Using a combination of qualitative and statistical analysis of Wikipedia pages nominated for deletion, Mackenzie Emily Lemieux and Rebecca Zhang join with Francesca Tripodi to explore how Wikipedia’s notability considerations are applied for female and BIPOC academics. They examined two key metrics used in the process of establishing notability on Wikipedia: the Search Engine Test and the “Too Soon” metric. The search engine test determines if a person’s online presence is well covered by reputable, independent sources. In their analysis, Lemieux, Zhang, and Tripodi found that this test predicts whether or not white male academics’ pages will be kept or deleted. But academics who are women and people of color are more likely to have their Wikipedia page deleted—even if they have equivalent or greater online presence than their white male peers.
The second metric, “too soon,” is a label applied to Wikipedia pages when a Wikipedian thinks there aren’t enough independent, high quality news sources about the page’s subject. Women of all races are more likely than men to be considered not yet notable (i.e., “too soon” to be on Wikipedia). The online encyclopedia’s editors were more likely to justify this label applied to women based on their career stages (e.g., “she’s an assistant professor” and therefore not yet notable). But this tag was applied to women on average further in their careers than men who received the tag. Individual bias continues to disadvantage women and people of color on Wikipedia; and Wikipedia continues to allow these hidden biases to influence processes of determining notability.
Digital trace data can change the study of misinformation, algorithmic bias, and well-being.
In this coauthored article, Deen Freelon joins with scholars across the United States and the Netherlands to discuss methods of digital trace data collection and measurement. Digital trace data (or DTD) are the tracks we leave in the snow of the digital spaces we occupy (e.g., cookies in your browser after an online shopping spree or the log data tracked by social media platforms). Although we commonly think of these kinds of data as privacy violations, they are also an opportunity for researchers to overcome the known limitations of platform-centric and user-centric approaches. Of course, collecting this data, organizing, analyzing, and measuring it in meaningful ways comes with its own challenges. Read on for an in-depth deep dive into the best practices for using DTD.
You can’t understand privacy without understanding power.
When we think about “privacy,” we often think of an individual’s privacy, her individual right to privacy, and individualized strategies for retaining control over private information. This is an ahistorical way of thinking that ignores the ways privacy violations are patterned in ways traceable to marginality and domination. Populations identified as “dangerous,” like Muslims after 9/11 or transgender individuals in the current political climate are disproportionately surveilled, their privacy deemed violable in the interests of other people’s safety.

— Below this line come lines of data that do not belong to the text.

Pathway: RNA polymerase - Streptomyces sp. CFMR 7
KEGG pathway scz03020
Organism: Streptomyces sp. CFMR 7 (Prokaryotes > Bacteria > Actinomycetota > Streptomyces)
Class: Genetic Information Processing > Transcription

[Genes]
ABE83_14005: DNA-directed RNA polymerase subunit beta [K03043; EC 2.7.7.6]
ABE83_14000: DNA-directed RNA polymerase subunit beta' [K03046; EC 2.7.7.6]
ABE83_13715: DNA-directed RNA polymerase subunit alpha [K03040; EC 2.7.7.6]
ABE83_30700: DNA-directed RNA polymerase subunit omega [K03060; EC 2.7.7.6]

Unfortunately, as Marwick shows in this paper, such issues of systemic issue are rarely addressed at global conferences about privacy like IAPP and SOUPS. Instead, techno-optimism rules the day, complete with sales booths offering the newest products individuals might use to protect themselves. Privacy isn’t an individual problem for which individual solutions that fiddling with privacy settings will help: privacy violations are gendered (most stalkerware is used against women by current or former male partners) and they are raced (as Black and brown communities in the U.S. are all too aware). Conceptualizing privacy without power is simply inadequate in the current moment.